__Exercise__
Where the material below has a line containing "A KEGG organism pathway", start repeating exactly, and keep going through the line containing "modA (relation type not given).", with no other lines.

__Information shown__
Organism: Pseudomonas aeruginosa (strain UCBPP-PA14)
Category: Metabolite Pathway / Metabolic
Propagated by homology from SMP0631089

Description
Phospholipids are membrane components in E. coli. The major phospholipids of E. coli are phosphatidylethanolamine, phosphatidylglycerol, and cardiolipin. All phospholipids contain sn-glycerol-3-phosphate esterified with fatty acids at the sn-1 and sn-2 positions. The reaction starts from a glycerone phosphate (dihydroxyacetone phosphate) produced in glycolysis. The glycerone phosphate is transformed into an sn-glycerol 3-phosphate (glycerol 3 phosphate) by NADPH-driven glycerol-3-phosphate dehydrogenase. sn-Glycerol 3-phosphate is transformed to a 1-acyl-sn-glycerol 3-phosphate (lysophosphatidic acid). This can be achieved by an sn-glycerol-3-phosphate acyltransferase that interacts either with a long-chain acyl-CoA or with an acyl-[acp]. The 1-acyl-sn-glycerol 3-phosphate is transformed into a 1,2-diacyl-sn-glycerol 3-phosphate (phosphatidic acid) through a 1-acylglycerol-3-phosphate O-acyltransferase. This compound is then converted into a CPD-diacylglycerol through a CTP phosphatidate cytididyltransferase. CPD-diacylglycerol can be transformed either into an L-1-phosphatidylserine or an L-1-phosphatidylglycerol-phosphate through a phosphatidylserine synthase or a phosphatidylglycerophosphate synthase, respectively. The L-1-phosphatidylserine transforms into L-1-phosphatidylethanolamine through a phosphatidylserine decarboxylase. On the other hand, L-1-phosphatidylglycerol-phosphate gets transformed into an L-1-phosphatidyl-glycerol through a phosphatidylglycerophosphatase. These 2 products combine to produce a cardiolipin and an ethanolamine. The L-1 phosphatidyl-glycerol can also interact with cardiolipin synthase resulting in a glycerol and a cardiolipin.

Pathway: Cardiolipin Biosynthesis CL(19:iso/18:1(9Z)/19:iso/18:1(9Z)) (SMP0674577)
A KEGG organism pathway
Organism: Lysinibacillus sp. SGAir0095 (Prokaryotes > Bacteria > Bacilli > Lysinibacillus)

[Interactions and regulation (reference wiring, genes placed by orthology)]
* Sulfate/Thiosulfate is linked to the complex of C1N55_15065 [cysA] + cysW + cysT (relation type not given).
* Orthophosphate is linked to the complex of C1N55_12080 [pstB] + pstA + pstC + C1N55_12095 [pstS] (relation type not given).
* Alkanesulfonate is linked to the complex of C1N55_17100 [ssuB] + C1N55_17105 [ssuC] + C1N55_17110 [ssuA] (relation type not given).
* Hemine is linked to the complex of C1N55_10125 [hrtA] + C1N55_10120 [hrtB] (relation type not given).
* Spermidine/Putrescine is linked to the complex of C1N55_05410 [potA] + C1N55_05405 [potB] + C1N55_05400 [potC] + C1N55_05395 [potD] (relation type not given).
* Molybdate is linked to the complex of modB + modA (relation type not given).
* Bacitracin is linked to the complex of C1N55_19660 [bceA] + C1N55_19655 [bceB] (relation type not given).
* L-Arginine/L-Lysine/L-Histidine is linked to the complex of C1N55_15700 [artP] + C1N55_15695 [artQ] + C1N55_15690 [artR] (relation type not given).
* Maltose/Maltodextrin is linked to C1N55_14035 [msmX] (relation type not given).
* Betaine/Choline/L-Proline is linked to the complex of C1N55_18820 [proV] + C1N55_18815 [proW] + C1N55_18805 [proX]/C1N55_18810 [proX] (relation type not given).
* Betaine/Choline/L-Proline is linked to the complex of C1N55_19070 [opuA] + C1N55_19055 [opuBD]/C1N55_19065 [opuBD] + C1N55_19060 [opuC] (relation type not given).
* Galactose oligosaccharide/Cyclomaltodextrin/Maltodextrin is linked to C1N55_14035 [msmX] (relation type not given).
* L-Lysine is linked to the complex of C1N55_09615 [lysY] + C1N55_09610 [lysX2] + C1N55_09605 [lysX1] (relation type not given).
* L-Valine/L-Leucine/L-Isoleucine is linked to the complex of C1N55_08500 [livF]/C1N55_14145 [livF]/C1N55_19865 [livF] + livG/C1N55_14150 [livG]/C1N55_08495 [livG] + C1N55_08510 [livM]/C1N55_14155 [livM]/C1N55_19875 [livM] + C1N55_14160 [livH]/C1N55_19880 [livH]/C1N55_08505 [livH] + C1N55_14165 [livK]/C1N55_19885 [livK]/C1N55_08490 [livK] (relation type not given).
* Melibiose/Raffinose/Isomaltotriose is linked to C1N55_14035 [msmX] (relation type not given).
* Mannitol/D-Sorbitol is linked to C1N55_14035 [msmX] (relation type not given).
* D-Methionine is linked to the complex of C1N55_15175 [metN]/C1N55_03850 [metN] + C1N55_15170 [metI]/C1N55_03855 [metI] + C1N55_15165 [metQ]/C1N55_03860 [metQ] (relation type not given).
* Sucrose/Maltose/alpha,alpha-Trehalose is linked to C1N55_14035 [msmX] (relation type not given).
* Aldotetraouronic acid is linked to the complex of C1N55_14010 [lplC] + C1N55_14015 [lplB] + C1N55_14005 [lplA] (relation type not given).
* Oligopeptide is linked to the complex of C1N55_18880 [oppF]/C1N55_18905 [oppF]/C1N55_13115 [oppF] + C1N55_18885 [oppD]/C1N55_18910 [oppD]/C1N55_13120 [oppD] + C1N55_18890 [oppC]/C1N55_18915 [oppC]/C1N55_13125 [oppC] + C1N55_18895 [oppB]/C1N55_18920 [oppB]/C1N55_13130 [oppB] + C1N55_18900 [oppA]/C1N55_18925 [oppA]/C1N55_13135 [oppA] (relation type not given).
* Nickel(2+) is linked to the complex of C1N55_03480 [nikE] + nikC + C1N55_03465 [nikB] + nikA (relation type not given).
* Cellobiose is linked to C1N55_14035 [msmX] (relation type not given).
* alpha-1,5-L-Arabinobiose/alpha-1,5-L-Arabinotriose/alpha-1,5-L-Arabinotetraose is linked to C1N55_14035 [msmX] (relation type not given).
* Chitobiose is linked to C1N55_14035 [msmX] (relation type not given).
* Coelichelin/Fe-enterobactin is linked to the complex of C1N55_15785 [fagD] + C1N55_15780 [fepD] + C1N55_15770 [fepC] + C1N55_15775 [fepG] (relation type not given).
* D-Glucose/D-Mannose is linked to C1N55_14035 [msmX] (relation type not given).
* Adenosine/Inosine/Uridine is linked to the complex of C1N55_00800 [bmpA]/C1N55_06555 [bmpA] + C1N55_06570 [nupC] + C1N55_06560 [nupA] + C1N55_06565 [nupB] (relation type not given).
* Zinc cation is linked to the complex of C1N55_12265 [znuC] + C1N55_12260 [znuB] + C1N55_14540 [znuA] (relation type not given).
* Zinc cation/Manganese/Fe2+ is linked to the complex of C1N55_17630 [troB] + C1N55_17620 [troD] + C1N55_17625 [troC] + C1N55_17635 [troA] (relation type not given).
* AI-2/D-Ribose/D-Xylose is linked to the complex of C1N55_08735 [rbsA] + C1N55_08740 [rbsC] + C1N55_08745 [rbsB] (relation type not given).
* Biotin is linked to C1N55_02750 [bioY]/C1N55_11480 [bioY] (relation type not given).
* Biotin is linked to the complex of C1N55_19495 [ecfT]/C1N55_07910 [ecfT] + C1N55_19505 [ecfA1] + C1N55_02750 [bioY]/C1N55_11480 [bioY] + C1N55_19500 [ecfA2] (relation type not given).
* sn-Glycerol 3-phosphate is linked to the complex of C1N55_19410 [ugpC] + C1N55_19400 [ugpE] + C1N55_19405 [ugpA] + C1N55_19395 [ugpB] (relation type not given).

__Finished task__
A KEGG organism pathway
Organism: Lysinibacillus sp. SGAir0095 (Prokaryotes > Bacteria > Bacilli > Lysinibacillus)

[Interactions and regulation (reference wiring, genes placed by orthology)]
* Sulfate/Thiosulfate is linked to the complex of C1N55_15065 [cysA] + cysW + cysT (relation type not given).
* Orthophosphate is linked to the complex of C1N55_12080 [pstB] + pstA + pstC + C1N55_12095 [pstS] (relation type not given).
* Alkanesulfonate is linked to the complex of C1N55_17100 [ssuB] + C1N55_17105 [ssuC] + C1N55_17110 [ssuA] (relation type not given).
* Hemine is linked to the complex of C1N55_10125 [hrtA] + C1N55_10120 [hrtB] (relation type not given).
* Spermidine/Putrescine is linked to the complex of C1N55_05410 [potA] + C1N55_05405 [potB] + C1N55_05400 [potC] + C1N55_05395 [potD] (relation type not given).
* Molybdate is linked to the complex of modB + modA (relation type not given).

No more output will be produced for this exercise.